Data excerpts:
# # # # #
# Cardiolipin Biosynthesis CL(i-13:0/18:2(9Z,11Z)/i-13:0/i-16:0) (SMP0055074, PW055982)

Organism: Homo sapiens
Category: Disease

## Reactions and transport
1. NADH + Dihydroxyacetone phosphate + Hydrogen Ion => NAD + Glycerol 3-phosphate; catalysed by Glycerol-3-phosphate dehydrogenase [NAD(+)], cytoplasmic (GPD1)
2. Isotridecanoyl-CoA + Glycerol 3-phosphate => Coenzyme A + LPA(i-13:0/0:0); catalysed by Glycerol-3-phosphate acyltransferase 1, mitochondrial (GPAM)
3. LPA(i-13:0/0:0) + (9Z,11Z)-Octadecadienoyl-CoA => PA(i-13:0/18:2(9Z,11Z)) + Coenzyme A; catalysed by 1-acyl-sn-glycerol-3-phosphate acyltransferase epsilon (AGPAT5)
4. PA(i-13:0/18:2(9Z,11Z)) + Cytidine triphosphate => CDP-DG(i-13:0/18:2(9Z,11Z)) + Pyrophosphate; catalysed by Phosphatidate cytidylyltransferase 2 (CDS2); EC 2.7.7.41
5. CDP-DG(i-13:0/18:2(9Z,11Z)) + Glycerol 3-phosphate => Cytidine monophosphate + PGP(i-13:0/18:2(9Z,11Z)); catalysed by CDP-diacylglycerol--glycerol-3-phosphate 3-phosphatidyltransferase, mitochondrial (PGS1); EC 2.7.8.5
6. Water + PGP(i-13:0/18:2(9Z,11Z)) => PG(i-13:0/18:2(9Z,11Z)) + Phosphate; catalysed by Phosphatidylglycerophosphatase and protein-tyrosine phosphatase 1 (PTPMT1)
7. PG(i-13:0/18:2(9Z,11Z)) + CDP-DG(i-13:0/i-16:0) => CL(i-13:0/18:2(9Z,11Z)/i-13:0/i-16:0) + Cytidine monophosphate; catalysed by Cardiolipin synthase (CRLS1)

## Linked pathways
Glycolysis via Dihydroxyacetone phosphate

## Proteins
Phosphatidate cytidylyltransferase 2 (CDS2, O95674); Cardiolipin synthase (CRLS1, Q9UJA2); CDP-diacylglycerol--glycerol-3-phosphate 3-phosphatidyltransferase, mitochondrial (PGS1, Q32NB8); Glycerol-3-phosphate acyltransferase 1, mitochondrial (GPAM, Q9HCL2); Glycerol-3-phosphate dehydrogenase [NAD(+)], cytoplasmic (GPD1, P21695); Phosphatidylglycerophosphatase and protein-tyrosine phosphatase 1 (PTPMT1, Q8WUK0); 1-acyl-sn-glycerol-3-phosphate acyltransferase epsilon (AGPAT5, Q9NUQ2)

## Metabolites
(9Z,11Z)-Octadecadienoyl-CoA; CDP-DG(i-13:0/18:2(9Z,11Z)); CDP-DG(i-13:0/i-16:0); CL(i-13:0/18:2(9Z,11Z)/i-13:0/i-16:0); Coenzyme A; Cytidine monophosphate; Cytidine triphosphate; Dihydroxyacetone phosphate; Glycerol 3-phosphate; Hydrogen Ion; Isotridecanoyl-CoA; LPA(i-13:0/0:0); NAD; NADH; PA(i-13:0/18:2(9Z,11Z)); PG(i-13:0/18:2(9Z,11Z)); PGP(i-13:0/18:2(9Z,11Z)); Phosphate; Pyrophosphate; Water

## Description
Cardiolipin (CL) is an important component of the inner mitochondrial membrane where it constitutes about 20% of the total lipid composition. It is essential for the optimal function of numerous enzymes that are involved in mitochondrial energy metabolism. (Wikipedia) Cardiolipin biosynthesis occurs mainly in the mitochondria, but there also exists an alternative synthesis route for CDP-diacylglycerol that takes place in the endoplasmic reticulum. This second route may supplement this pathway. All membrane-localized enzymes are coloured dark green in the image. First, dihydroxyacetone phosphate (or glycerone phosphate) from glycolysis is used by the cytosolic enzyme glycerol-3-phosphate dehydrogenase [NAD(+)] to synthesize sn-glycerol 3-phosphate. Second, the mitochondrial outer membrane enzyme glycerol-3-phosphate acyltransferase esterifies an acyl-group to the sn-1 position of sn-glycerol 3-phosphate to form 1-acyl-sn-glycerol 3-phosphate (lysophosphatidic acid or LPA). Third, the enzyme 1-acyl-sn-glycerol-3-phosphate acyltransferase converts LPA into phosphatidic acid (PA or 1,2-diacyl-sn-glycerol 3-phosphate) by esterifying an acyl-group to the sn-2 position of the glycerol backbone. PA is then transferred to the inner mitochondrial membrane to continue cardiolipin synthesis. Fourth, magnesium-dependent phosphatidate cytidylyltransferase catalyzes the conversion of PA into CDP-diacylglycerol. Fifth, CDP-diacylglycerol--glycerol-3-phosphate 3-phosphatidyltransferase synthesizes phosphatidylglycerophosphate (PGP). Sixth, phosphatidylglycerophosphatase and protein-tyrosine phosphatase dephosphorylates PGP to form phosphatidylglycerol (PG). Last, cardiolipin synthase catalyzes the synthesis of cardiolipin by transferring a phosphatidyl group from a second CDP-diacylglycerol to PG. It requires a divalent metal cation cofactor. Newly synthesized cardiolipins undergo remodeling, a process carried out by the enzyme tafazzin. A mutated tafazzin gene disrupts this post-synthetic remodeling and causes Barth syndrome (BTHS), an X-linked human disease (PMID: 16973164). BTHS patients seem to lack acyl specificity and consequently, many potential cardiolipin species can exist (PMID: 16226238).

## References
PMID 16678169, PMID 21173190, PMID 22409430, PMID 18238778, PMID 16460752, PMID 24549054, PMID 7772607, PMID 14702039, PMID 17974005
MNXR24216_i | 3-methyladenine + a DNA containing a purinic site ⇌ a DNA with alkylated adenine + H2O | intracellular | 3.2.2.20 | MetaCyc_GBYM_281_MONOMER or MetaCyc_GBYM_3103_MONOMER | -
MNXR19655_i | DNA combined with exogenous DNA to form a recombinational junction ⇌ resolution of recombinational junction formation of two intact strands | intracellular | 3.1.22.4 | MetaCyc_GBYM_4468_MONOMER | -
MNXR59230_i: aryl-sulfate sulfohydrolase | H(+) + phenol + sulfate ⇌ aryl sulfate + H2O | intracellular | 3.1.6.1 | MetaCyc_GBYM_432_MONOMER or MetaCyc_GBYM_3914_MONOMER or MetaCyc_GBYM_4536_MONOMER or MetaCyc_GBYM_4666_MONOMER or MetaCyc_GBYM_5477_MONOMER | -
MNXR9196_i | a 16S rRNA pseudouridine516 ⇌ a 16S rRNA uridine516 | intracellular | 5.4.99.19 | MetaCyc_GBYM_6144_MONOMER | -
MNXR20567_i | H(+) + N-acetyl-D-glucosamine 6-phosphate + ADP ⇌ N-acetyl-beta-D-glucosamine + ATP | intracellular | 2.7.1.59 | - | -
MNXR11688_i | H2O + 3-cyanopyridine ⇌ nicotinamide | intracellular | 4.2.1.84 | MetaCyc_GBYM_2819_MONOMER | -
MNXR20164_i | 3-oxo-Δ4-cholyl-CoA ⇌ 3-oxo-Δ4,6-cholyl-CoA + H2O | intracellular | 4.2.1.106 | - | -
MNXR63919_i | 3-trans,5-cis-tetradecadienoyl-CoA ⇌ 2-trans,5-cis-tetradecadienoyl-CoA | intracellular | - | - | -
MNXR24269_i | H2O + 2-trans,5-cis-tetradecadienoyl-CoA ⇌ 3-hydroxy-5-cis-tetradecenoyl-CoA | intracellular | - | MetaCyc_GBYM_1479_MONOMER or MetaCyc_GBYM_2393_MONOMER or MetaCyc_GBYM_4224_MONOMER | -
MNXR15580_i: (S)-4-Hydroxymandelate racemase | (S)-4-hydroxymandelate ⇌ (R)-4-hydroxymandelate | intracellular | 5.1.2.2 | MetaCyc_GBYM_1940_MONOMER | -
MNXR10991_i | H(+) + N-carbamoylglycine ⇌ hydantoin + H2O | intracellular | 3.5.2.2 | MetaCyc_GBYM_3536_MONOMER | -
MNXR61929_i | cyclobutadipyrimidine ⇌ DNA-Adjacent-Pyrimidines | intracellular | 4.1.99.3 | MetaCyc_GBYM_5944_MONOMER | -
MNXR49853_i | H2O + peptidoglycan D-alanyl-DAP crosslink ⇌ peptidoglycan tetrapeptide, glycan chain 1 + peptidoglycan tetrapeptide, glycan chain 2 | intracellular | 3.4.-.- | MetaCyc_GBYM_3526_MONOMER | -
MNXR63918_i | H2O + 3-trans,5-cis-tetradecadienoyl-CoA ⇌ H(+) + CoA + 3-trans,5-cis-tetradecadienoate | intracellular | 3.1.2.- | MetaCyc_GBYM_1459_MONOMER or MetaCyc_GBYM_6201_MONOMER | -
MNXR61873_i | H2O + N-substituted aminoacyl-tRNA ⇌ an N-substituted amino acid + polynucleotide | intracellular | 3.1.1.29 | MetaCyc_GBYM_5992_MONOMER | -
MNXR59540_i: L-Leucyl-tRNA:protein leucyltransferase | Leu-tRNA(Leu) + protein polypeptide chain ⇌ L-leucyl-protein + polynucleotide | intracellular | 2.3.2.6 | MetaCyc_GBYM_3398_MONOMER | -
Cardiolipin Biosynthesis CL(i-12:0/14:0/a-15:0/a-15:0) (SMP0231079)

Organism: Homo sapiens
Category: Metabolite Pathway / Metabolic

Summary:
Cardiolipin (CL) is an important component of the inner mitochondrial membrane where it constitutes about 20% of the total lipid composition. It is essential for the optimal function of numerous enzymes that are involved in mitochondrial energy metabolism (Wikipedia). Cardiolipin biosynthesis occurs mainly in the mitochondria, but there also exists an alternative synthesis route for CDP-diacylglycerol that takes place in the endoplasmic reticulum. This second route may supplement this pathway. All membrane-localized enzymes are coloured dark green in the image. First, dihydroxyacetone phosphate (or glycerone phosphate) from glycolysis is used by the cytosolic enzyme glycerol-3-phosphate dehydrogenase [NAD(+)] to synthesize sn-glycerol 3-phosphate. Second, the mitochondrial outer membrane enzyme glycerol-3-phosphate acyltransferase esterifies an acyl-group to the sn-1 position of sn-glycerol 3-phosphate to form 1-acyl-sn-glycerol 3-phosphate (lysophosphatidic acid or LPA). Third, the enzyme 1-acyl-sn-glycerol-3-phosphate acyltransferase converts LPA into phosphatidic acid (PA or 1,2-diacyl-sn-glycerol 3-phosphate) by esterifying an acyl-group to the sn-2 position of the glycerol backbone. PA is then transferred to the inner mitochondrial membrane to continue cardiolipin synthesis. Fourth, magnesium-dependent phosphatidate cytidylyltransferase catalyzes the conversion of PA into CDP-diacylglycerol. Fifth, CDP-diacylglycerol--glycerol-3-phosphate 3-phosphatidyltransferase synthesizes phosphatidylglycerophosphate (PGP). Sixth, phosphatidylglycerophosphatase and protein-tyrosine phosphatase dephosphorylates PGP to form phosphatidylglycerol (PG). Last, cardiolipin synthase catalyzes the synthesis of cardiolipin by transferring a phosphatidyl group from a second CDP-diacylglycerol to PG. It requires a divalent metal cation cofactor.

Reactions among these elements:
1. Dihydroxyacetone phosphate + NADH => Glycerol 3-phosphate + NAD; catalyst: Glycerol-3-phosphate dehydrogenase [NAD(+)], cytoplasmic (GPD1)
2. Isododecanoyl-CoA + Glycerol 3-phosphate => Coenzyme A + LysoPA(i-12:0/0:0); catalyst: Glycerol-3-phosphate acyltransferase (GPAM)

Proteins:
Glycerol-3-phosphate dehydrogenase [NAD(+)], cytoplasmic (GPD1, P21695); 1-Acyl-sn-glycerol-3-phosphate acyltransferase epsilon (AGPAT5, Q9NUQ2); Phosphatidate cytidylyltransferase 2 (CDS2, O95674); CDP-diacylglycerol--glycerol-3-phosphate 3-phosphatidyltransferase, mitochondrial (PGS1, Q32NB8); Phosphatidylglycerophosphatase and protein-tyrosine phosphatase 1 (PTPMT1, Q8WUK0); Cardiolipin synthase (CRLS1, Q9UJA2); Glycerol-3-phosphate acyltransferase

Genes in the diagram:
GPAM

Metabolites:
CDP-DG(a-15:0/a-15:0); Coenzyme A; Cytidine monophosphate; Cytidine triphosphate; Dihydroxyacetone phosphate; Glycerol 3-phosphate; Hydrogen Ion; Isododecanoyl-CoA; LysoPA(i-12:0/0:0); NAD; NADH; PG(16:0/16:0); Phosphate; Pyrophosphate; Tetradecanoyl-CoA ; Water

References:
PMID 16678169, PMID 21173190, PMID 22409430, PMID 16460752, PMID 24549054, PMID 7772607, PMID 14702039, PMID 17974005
# # # # #
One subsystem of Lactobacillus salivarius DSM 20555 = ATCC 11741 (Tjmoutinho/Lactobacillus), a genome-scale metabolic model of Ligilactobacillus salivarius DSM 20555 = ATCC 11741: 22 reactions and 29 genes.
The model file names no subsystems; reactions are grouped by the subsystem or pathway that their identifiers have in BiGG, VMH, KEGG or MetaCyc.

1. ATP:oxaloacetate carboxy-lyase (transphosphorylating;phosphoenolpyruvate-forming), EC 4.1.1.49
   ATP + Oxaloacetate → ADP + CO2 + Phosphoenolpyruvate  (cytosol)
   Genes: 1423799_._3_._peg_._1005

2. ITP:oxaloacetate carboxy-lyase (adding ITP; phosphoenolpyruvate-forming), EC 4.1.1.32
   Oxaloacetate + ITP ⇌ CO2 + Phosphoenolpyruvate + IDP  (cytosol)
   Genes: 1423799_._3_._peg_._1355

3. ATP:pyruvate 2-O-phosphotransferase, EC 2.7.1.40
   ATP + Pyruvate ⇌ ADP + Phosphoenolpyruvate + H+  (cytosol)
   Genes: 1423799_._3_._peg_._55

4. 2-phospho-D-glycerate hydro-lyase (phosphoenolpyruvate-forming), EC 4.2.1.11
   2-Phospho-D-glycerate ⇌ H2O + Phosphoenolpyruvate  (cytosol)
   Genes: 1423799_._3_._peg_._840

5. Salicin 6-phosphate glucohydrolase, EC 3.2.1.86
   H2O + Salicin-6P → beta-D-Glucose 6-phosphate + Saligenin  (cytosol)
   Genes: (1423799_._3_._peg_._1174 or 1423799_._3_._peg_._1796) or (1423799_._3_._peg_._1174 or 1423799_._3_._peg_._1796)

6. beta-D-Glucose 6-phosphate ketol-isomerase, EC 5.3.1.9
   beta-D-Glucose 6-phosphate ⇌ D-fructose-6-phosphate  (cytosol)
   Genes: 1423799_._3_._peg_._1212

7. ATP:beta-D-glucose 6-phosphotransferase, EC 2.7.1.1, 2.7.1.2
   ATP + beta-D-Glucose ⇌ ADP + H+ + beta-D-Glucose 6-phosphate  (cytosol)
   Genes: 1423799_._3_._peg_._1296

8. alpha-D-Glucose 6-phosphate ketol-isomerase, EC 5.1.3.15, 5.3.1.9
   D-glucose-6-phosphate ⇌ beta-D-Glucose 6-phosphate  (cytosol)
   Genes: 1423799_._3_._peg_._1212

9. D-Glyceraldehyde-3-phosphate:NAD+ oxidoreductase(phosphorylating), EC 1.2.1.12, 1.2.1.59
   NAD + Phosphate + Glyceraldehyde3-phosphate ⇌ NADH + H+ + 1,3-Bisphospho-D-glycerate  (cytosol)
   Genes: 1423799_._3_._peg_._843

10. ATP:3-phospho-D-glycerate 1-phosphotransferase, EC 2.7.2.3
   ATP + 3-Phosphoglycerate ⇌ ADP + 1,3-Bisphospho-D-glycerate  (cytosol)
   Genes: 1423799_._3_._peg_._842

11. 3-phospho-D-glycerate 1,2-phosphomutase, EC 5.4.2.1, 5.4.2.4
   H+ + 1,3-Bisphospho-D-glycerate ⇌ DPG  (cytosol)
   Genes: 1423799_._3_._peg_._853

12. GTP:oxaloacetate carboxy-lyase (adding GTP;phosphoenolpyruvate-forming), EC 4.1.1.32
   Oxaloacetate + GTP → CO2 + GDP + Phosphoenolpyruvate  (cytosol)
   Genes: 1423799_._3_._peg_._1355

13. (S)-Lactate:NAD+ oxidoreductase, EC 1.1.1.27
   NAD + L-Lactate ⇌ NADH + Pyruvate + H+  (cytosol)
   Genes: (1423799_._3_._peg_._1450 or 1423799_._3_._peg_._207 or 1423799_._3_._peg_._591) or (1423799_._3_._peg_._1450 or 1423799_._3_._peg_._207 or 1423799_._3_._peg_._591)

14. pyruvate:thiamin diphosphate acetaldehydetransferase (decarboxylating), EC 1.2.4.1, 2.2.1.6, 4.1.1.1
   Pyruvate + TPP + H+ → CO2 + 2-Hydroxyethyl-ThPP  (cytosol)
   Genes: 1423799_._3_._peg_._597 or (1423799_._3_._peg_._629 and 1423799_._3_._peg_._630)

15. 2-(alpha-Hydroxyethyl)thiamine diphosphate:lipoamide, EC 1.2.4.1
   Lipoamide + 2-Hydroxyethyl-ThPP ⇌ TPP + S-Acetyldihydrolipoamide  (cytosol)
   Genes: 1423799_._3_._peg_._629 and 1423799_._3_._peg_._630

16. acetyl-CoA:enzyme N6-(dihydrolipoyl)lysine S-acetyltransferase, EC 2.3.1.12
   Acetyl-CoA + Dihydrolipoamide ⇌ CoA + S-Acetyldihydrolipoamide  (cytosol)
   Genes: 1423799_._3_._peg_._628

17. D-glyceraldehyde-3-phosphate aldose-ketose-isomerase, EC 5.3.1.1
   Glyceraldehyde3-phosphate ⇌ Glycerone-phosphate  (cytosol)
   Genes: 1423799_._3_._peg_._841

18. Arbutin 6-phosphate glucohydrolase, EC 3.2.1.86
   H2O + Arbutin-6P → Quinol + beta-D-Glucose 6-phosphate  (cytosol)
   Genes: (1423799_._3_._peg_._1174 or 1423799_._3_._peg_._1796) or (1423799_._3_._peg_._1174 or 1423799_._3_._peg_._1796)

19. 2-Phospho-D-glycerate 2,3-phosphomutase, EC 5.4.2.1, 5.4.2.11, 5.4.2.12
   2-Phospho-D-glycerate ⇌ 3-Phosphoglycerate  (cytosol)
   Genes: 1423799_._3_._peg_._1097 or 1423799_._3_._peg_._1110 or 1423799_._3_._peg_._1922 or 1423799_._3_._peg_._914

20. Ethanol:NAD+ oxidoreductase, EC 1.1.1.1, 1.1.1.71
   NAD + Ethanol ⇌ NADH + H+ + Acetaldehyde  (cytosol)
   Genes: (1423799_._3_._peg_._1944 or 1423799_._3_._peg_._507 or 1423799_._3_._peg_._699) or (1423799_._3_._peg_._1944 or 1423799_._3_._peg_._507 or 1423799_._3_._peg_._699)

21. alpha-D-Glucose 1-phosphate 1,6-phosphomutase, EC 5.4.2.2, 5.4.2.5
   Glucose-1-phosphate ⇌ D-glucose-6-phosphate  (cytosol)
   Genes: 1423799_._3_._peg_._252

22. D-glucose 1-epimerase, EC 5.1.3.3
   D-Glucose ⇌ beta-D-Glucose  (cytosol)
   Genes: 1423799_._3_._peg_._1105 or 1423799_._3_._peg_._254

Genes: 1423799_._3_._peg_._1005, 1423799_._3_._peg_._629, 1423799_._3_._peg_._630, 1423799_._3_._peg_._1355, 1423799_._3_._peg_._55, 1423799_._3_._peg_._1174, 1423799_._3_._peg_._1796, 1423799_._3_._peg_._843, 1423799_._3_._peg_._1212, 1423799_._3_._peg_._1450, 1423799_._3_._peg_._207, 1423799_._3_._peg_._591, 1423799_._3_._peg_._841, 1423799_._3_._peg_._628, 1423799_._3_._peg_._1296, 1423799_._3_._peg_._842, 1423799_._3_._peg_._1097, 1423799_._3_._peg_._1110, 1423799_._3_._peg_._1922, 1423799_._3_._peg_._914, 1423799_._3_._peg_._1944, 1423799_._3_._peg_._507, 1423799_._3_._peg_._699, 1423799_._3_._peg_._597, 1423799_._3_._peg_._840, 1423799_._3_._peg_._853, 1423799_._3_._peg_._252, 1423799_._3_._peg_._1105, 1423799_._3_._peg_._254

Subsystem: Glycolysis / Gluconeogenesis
# # # # #
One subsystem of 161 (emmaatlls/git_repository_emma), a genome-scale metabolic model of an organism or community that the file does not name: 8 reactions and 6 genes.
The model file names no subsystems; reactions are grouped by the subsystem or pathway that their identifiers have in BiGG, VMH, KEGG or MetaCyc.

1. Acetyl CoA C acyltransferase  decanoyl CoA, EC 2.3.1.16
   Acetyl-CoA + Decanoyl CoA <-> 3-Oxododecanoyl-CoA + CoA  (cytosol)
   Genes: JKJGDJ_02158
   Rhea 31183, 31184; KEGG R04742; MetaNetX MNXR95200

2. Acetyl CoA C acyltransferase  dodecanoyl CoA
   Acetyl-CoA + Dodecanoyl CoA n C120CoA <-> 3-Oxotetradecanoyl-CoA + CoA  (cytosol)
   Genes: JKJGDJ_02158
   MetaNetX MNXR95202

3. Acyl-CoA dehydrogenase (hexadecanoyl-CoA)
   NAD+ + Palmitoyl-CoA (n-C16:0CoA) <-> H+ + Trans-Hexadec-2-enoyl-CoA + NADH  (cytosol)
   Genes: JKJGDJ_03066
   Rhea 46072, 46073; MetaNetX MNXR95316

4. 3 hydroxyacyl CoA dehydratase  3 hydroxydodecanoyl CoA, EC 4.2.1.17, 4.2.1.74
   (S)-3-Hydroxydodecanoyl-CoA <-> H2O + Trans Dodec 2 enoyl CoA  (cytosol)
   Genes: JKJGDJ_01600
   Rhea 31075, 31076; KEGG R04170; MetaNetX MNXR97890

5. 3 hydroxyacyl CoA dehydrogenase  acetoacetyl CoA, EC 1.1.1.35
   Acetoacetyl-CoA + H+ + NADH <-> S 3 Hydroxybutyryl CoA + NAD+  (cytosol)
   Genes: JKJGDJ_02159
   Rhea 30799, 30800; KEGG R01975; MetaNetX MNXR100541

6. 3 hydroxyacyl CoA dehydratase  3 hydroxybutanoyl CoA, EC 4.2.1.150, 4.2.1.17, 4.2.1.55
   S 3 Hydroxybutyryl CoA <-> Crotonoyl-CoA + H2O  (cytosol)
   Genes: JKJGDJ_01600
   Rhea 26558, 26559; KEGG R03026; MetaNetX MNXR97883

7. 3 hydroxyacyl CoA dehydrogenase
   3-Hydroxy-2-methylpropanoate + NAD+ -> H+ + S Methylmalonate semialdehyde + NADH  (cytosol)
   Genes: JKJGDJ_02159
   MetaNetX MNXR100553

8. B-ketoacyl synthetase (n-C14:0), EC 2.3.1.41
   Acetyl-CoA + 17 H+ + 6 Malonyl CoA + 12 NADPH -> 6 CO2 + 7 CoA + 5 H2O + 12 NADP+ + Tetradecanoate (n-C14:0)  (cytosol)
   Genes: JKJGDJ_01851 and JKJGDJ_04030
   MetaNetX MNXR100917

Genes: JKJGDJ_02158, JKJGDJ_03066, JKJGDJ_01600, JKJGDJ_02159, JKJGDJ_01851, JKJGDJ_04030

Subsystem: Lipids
# # # # #
- [AIM OF THE EXERCISE]:
Copy out, from the data above, every line holding the word "Hydroxybutyryl".

- [SOLUTION TO THE EXERCISE]:
   Acetoacetyl-CoA + H+ + NADH <-> S 3 Hydroxybutyryl CoA + NAD+  (cytosol)
   S 3 Hydroxybutyryl CoA <-> Crotonoyl-CoA + H2O  (cytosol)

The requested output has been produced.